• _Work request_:
Please return every line below that contains the string "growth".
Records shown: Begin
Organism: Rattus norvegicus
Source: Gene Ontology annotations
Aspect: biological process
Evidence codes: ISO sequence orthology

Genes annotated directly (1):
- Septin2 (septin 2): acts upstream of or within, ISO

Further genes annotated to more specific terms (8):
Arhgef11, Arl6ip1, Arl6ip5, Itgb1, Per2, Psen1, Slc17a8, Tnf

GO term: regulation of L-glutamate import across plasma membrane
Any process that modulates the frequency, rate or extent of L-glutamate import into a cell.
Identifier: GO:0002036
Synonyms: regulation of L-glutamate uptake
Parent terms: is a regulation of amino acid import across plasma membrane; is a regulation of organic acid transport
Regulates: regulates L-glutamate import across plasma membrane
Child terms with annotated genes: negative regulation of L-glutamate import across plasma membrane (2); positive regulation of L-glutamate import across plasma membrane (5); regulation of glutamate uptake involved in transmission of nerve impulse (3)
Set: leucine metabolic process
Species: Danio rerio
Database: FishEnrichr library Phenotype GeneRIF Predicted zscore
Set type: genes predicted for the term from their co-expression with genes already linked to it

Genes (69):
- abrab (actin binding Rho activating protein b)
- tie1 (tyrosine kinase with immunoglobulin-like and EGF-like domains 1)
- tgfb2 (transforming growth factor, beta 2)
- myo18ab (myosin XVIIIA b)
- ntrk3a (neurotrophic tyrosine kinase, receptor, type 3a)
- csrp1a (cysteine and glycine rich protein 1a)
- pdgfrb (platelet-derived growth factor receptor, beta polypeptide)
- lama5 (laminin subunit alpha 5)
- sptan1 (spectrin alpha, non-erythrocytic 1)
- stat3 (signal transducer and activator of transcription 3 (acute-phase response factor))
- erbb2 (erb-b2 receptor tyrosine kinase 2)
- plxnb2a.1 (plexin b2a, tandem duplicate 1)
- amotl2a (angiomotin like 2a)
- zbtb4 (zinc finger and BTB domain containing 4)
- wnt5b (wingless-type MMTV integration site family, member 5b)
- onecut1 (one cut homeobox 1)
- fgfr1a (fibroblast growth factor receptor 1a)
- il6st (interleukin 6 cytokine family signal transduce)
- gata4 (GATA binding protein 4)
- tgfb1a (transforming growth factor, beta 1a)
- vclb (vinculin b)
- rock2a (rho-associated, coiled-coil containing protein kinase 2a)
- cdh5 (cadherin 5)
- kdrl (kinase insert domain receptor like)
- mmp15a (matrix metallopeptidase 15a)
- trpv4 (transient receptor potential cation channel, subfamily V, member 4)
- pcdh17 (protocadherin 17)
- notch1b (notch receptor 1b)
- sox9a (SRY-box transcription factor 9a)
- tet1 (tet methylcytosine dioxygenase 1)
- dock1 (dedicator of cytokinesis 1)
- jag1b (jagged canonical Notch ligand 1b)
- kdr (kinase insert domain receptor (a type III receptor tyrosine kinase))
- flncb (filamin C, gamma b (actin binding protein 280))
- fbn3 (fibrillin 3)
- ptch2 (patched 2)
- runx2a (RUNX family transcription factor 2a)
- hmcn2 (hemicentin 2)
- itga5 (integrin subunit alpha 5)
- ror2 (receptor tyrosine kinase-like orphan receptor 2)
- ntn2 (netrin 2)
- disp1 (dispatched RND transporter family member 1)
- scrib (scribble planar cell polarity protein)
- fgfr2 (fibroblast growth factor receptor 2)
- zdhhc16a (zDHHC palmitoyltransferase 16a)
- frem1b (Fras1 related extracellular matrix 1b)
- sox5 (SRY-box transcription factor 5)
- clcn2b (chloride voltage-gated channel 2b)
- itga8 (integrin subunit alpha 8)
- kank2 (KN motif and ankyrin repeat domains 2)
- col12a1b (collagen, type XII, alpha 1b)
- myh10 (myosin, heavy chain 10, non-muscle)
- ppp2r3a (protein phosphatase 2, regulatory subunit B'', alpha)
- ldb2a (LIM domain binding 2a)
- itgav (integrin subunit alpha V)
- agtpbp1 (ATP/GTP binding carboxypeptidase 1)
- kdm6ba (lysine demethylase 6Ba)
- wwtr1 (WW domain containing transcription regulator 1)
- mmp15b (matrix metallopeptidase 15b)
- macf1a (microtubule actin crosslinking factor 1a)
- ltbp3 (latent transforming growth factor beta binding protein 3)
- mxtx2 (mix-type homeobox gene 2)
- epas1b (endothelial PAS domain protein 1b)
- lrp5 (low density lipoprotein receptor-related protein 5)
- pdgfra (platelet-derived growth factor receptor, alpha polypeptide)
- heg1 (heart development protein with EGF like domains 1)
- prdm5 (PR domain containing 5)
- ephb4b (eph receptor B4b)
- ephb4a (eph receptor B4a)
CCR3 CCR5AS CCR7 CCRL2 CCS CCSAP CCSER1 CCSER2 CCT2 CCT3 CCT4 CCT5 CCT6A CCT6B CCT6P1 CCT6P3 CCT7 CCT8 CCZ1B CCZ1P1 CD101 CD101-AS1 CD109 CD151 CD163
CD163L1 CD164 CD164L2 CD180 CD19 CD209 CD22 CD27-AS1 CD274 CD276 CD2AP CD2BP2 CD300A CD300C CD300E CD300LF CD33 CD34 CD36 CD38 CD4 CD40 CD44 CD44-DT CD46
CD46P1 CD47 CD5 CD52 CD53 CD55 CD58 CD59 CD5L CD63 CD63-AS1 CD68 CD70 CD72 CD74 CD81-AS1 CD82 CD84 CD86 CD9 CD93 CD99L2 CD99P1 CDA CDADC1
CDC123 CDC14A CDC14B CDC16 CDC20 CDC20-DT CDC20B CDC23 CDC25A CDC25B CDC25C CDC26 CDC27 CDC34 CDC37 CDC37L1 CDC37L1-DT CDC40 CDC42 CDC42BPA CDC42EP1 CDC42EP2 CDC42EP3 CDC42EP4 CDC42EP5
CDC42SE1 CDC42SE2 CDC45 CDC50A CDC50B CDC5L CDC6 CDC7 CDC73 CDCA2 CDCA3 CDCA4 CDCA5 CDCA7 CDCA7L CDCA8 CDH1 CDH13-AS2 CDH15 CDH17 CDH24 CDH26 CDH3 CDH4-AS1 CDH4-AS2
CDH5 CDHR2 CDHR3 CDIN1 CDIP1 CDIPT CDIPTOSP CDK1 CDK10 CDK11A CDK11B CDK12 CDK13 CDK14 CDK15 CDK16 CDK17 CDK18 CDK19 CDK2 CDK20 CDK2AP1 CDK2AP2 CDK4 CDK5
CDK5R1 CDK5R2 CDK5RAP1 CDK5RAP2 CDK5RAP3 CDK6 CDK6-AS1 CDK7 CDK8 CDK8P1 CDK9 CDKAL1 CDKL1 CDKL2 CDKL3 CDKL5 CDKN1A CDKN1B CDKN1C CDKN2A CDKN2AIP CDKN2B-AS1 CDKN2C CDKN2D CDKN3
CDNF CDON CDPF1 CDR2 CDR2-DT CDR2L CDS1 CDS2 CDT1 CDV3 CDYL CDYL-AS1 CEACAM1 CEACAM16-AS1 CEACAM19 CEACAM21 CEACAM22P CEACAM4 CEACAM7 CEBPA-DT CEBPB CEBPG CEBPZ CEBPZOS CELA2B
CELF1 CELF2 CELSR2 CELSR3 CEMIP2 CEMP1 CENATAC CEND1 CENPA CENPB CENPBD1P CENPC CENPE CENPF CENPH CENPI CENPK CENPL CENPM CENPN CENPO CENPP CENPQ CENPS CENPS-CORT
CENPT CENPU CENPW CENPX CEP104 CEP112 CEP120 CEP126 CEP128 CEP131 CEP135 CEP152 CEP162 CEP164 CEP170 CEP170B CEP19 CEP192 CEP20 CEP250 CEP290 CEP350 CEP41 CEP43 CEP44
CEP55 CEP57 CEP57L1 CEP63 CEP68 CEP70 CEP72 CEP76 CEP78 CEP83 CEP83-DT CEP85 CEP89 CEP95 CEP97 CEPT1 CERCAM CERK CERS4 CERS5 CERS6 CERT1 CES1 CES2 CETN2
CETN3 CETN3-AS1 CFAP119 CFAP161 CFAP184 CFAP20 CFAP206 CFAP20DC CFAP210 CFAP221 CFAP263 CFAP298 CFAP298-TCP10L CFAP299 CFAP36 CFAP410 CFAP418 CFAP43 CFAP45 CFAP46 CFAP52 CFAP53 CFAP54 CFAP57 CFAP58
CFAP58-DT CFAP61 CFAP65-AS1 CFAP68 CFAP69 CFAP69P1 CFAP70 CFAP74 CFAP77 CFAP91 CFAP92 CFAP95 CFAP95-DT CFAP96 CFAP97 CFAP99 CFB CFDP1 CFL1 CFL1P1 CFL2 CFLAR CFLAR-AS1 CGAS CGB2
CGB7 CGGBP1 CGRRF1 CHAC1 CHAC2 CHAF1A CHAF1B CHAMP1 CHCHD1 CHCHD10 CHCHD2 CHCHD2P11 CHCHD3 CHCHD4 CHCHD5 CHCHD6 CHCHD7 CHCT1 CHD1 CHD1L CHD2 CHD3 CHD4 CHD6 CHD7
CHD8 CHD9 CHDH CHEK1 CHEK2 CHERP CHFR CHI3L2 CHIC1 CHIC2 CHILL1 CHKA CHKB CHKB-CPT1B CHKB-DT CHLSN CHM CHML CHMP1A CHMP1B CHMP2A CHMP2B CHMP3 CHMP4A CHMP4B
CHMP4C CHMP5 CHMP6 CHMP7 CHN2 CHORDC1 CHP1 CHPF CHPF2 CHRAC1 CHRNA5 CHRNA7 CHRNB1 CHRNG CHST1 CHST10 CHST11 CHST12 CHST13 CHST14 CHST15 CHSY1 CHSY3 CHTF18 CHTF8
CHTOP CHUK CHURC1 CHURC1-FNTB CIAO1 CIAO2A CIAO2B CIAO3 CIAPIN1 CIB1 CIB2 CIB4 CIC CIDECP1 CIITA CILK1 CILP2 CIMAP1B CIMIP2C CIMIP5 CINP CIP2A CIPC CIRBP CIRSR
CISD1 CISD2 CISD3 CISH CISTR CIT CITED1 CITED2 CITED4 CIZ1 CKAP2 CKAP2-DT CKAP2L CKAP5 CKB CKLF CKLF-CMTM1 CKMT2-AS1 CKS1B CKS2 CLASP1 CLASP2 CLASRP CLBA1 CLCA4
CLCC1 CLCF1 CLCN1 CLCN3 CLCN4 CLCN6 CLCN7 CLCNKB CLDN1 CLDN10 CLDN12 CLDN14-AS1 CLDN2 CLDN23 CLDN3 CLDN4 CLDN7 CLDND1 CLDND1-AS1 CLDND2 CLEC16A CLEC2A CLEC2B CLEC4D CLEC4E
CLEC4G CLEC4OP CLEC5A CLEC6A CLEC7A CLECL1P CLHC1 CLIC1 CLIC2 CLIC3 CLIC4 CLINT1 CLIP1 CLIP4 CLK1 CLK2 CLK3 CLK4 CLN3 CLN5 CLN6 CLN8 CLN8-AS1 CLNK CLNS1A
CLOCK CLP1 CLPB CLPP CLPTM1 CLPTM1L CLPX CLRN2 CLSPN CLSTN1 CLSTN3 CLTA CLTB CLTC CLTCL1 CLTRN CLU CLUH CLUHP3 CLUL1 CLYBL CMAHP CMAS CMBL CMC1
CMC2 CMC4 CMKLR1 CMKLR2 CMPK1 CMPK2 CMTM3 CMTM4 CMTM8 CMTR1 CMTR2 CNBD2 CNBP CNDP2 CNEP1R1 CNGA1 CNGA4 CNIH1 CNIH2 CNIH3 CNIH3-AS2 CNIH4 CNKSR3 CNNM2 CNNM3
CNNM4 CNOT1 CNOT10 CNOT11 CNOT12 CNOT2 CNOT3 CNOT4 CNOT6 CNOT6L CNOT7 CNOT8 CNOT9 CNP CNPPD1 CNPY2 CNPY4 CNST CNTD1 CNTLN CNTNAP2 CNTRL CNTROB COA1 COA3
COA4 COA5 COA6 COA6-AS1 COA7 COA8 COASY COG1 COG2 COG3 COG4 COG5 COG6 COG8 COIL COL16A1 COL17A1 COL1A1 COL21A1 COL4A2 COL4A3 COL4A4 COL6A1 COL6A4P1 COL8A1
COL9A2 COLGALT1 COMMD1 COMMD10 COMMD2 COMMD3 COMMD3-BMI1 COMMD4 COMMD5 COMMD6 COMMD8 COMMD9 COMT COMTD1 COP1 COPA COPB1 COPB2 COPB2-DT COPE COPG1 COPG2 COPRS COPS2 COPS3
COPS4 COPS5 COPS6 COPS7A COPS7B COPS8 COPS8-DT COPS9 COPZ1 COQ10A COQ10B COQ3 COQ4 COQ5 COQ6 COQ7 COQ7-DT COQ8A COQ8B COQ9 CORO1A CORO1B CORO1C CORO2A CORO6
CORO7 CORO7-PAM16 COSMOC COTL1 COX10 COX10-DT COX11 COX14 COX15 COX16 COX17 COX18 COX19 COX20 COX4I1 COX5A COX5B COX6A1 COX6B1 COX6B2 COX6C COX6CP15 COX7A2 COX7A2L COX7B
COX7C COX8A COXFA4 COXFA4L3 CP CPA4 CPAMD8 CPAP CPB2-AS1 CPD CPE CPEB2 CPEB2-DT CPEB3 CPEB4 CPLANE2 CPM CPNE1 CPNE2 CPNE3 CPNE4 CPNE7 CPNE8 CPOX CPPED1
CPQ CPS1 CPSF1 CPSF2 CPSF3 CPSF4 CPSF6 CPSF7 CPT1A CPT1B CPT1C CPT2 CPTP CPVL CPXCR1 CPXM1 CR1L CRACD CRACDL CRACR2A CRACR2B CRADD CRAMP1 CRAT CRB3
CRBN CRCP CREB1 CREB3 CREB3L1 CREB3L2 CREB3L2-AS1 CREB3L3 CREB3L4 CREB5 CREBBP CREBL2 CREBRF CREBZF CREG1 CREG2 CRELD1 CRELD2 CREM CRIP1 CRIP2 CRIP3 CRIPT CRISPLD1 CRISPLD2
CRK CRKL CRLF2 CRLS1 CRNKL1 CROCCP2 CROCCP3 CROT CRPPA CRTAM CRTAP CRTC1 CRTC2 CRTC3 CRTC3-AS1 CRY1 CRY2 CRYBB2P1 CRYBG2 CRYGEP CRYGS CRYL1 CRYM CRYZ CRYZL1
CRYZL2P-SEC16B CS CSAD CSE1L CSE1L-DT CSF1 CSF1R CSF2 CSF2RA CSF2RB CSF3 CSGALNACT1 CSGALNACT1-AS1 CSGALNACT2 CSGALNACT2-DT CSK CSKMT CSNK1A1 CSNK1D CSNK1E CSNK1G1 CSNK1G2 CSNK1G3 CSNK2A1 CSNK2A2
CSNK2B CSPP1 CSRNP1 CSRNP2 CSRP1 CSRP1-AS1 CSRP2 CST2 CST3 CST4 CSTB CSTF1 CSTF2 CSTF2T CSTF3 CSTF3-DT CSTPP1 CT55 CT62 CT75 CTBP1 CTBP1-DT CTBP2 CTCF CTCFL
Records shown: End
Records shown: Begin
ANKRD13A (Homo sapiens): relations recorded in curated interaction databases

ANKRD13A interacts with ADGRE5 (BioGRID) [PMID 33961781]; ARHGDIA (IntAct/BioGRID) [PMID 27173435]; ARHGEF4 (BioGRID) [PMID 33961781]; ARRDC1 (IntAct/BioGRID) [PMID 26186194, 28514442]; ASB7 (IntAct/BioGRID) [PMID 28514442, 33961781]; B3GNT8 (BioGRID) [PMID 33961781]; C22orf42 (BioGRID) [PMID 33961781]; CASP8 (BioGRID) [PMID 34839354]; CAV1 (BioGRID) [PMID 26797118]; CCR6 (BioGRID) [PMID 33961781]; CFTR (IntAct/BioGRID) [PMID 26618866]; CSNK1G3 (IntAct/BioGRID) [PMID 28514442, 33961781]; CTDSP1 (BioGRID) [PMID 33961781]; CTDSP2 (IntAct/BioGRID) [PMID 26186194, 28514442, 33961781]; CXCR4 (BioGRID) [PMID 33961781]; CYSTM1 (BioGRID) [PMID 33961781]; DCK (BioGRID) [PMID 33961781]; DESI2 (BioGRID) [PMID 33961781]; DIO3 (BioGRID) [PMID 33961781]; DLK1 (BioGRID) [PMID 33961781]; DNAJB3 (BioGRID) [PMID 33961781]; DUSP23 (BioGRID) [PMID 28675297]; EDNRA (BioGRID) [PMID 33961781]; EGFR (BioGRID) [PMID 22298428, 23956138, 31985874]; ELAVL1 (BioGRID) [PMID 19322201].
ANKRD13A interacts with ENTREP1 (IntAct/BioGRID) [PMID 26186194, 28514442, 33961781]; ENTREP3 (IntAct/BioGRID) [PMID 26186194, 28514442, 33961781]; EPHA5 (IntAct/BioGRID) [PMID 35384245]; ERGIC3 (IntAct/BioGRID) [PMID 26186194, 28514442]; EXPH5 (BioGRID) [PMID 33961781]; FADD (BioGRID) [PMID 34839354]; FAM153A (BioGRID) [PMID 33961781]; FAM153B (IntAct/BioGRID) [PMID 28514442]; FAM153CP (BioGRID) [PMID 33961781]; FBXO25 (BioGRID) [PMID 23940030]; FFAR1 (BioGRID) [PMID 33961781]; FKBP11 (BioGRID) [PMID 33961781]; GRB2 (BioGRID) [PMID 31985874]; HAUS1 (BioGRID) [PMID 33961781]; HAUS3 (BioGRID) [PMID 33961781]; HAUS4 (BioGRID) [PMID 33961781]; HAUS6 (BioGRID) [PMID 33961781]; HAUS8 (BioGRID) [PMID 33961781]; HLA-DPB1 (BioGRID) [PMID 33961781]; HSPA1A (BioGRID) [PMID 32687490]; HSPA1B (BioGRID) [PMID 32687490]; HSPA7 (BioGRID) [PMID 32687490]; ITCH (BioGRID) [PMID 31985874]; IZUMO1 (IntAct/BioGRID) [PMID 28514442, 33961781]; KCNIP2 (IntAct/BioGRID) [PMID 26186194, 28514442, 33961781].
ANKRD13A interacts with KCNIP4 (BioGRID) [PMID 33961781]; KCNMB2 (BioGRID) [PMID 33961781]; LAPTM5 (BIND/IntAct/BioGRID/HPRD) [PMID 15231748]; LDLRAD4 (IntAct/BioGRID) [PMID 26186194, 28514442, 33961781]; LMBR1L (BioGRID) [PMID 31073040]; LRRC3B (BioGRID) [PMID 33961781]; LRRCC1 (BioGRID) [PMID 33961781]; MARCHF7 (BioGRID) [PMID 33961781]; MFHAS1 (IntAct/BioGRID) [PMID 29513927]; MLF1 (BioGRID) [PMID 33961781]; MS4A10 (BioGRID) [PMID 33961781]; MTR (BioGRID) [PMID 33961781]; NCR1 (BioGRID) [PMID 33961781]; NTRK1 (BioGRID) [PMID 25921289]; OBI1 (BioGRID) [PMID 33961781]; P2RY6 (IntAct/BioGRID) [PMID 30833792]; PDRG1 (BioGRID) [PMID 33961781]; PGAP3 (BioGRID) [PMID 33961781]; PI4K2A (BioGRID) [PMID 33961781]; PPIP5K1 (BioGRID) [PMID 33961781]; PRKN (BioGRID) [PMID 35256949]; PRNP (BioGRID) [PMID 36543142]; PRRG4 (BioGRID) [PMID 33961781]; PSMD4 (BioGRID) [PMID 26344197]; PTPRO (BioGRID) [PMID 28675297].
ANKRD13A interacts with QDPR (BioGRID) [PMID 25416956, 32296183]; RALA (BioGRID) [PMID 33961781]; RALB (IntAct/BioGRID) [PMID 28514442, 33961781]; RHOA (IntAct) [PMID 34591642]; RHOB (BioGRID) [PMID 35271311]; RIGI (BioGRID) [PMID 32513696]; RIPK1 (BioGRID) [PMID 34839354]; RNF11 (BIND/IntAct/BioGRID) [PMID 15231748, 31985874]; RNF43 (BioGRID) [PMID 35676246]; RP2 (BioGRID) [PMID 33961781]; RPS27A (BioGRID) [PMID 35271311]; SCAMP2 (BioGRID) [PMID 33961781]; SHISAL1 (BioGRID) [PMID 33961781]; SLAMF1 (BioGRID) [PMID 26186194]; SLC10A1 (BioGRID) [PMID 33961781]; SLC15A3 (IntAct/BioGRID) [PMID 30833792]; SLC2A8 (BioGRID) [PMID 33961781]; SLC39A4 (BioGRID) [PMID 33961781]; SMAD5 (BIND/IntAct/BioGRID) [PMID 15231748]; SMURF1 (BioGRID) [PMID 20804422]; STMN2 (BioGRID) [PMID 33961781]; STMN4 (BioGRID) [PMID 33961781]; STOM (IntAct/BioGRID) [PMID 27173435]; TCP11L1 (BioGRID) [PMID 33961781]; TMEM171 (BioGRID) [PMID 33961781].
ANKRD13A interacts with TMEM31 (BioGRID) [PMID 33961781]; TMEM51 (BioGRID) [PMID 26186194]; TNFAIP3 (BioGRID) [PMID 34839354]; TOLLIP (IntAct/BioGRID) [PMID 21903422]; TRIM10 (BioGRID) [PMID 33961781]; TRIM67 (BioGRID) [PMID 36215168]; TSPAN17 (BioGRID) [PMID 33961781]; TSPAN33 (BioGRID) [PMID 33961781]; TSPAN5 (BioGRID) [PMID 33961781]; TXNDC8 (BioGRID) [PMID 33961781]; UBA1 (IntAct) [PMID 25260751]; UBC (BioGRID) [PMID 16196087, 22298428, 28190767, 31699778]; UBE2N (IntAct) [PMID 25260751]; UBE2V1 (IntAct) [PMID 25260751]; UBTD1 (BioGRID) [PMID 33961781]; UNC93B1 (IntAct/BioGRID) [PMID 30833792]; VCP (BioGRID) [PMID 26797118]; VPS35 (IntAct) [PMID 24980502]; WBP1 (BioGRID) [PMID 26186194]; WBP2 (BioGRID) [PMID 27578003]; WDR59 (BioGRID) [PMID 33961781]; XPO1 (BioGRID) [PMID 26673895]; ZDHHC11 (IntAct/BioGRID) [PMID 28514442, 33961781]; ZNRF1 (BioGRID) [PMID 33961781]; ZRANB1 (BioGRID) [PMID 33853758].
Records shown: End
• _Solved problem_:
- tgfb2 (transforming growth factor, beta 2)
- pdgfrb (platelet-derived growth factor receptor, beta polypeptide)
- fgfr1a (fibroblast growth factor receptor 1a)
- tgfb1a (transforming growth factor, beta 1a)
- fgfr2 (fibroblast growth factor receptor 2)
- ltbp3 (latent transforming growth factor beta binding protein 3)
- pdgfra (platelet-derived growth factor receptor, alpha polypeptide)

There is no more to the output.